● **Task directions**
Return copies of the lines below that mention "sequence".

● **The data**
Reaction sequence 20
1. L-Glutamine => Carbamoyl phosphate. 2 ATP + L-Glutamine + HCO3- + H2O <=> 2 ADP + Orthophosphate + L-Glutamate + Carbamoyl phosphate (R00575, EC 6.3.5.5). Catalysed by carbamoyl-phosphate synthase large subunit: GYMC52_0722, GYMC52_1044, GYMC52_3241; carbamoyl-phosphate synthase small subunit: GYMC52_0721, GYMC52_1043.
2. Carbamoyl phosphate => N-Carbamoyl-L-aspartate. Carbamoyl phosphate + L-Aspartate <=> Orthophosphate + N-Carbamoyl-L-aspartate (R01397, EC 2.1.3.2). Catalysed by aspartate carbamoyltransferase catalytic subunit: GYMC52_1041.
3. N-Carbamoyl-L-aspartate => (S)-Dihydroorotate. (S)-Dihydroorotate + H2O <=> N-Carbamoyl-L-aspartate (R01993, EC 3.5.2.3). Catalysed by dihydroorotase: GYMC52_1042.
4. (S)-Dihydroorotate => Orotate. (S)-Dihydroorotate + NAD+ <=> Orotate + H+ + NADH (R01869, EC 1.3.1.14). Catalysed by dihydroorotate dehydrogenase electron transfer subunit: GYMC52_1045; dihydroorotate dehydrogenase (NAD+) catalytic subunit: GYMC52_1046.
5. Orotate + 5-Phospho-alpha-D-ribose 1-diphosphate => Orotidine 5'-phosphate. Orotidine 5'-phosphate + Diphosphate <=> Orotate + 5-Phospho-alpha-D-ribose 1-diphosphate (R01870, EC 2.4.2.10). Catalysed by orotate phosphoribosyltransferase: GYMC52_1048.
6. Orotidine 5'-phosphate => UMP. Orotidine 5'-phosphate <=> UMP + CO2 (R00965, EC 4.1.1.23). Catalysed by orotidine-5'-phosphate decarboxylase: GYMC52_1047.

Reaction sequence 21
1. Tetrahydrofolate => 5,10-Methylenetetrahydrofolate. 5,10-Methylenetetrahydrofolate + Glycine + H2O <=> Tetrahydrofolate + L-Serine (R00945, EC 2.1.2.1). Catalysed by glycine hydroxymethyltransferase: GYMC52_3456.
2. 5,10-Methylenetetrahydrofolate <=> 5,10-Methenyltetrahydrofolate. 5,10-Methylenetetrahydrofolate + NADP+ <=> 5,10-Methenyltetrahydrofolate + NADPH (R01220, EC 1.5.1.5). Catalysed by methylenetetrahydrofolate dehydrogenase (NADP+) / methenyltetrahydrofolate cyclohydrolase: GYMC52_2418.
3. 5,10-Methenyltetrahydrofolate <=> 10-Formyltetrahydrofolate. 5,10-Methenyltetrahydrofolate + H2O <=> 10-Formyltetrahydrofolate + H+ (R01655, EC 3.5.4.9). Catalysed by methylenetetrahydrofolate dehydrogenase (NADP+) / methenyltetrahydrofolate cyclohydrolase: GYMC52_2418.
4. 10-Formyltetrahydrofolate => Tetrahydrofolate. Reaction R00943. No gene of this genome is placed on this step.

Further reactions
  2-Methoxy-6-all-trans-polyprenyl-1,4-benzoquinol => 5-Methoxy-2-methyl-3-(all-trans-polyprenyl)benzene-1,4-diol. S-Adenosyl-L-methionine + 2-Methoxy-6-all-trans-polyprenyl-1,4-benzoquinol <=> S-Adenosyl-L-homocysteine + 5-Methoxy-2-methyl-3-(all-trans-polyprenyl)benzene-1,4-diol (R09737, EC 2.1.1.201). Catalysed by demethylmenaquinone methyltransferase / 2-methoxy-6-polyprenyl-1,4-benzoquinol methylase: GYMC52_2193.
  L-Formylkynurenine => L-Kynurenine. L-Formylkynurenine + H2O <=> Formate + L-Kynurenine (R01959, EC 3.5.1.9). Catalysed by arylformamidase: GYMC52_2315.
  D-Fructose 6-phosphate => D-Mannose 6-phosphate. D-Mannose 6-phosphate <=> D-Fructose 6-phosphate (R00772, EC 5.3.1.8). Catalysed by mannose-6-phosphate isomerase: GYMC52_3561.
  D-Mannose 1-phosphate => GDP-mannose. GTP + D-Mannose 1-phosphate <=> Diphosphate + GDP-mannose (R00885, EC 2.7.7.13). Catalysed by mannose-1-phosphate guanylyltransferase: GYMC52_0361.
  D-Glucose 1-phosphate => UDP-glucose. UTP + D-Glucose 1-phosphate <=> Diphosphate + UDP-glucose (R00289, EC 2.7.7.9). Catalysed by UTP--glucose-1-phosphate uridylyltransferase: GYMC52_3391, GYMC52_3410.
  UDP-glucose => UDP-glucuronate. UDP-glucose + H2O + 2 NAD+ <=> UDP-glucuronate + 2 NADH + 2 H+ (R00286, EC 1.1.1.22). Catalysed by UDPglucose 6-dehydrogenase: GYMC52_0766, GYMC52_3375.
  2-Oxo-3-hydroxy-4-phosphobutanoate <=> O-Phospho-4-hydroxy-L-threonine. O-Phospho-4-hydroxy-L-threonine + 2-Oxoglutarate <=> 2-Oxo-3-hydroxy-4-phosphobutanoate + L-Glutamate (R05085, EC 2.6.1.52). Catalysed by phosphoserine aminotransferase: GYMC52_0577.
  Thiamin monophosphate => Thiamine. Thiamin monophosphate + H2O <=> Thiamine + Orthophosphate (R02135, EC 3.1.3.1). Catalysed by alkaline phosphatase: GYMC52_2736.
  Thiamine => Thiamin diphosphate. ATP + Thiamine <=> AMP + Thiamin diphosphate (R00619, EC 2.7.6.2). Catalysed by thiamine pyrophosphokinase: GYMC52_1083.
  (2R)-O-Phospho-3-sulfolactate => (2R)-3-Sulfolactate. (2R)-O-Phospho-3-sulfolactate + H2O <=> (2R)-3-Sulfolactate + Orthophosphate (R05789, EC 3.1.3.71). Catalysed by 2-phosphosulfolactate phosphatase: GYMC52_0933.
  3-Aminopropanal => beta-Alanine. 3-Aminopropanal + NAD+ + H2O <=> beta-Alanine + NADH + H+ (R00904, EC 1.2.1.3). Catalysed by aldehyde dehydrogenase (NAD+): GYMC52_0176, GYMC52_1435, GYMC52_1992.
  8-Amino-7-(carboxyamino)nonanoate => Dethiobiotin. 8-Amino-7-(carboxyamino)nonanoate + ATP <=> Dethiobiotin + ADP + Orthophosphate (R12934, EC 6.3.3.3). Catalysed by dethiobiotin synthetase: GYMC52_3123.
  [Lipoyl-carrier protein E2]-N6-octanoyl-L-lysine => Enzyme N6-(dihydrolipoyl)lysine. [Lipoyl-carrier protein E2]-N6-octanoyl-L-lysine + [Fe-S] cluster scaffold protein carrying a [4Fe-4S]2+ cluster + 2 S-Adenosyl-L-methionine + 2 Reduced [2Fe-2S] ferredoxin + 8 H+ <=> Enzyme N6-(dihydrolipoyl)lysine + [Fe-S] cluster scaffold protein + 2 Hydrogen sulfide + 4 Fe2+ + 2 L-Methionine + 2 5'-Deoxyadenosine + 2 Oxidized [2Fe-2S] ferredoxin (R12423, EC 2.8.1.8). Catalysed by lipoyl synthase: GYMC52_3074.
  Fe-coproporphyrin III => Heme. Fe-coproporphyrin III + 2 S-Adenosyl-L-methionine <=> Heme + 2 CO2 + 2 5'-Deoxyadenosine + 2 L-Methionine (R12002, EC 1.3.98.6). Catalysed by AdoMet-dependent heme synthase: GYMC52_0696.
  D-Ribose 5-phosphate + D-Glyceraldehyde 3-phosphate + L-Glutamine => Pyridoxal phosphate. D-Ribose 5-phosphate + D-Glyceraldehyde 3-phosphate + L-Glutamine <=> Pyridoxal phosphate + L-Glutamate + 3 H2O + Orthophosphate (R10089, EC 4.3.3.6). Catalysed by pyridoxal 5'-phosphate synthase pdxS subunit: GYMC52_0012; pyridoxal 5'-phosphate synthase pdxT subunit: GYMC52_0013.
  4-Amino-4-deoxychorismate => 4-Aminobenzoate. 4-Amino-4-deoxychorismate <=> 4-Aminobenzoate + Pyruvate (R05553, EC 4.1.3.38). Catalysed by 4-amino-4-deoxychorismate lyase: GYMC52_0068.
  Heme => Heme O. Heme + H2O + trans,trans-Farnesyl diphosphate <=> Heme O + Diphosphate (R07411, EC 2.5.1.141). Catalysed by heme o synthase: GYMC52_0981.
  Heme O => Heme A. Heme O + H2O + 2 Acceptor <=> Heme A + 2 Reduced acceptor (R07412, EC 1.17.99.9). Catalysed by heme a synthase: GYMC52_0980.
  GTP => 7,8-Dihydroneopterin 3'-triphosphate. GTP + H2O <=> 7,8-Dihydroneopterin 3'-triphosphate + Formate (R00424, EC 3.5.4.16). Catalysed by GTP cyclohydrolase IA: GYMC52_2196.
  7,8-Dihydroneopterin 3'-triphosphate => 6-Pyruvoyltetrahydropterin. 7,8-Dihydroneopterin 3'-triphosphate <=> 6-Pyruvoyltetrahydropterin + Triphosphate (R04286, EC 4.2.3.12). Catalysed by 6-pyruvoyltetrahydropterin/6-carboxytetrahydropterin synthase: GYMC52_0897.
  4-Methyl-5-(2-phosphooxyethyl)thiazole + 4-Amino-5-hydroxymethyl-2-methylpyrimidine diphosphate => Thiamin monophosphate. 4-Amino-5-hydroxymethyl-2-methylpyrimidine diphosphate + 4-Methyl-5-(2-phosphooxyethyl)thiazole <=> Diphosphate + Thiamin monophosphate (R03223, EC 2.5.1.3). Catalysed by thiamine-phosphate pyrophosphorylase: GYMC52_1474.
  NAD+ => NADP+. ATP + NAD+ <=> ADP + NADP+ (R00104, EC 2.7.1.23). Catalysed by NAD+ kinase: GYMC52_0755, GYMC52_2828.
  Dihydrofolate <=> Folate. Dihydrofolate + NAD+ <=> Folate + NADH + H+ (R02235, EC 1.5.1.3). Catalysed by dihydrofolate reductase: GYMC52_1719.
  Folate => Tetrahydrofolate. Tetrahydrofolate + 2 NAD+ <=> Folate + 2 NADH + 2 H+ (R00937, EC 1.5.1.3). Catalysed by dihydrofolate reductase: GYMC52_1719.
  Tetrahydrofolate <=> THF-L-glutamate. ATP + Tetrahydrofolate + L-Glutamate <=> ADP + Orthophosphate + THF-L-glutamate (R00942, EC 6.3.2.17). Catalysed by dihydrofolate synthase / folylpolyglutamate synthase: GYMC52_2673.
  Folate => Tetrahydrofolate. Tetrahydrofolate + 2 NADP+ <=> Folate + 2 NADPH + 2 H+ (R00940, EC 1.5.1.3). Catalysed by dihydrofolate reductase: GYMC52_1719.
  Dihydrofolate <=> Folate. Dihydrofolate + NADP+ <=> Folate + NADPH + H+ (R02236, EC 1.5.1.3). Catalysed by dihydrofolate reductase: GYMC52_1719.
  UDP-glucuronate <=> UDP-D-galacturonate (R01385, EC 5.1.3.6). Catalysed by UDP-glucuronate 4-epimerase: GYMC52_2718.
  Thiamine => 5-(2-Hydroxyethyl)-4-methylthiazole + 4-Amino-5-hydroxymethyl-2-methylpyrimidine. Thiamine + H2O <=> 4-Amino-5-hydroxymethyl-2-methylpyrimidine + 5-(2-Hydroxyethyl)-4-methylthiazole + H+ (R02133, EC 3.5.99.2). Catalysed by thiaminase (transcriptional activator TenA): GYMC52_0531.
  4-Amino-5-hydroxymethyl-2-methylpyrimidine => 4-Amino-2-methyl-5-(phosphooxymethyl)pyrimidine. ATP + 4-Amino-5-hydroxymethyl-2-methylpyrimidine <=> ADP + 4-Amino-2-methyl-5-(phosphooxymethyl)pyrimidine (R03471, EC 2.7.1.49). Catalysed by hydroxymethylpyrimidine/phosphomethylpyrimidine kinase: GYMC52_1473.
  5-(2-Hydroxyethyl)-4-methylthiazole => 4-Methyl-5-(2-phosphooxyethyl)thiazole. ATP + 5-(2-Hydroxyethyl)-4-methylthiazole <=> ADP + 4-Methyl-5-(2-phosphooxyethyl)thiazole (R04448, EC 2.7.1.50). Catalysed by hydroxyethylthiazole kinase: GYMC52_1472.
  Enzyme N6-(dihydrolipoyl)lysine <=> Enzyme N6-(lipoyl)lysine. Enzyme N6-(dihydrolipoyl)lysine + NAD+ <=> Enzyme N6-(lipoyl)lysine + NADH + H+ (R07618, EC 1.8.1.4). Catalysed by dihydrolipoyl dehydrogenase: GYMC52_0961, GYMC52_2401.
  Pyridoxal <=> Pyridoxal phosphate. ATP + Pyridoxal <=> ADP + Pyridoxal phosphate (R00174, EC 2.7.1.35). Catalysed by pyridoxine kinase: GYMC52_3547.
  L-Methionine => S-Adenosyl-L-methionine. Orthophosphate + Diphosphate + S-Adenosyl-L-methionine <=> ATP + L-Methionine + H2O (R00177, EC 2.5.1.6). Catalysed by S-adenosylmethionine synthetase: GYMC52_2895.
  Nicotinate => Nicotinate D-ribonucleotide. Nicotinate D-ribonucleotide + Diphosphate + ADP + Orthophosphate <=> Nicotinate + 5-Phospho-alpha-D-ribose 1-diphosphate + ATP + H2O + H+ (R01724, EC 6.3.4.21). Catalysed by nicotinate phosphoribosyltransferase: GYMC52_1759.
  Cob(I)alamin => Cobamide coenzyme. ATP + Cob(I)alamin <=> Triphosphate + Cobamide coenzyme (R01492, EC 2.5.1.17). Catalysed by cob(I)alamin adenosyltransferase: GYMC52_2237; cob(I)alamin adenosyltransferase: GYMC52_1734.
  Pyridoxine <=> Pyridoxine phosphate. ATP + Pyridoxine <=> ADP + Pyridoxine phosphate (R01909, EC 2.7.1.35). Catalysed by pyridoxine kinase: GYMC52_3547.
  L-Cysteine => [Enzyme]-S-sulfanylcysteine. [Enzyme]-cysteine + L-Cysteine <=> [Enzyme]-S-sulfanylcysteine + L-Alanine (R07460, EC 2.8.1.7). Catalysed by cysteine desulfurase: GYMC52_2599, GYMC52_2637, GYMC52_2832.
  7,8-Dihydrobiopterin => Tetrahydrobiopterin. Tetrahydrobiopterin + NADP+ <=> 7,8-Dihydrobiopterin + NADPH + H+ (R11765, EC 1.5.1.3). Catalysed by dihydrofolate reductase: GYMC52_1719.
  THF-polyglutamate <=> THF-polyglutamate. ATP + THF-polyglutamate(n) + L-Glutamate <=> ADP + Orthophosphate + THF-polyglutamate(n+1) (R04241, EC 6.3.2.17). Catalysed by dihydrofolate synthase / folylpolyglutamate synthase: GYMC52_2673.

● **Response area**
Reaction sequence 20
Reaction sequence 21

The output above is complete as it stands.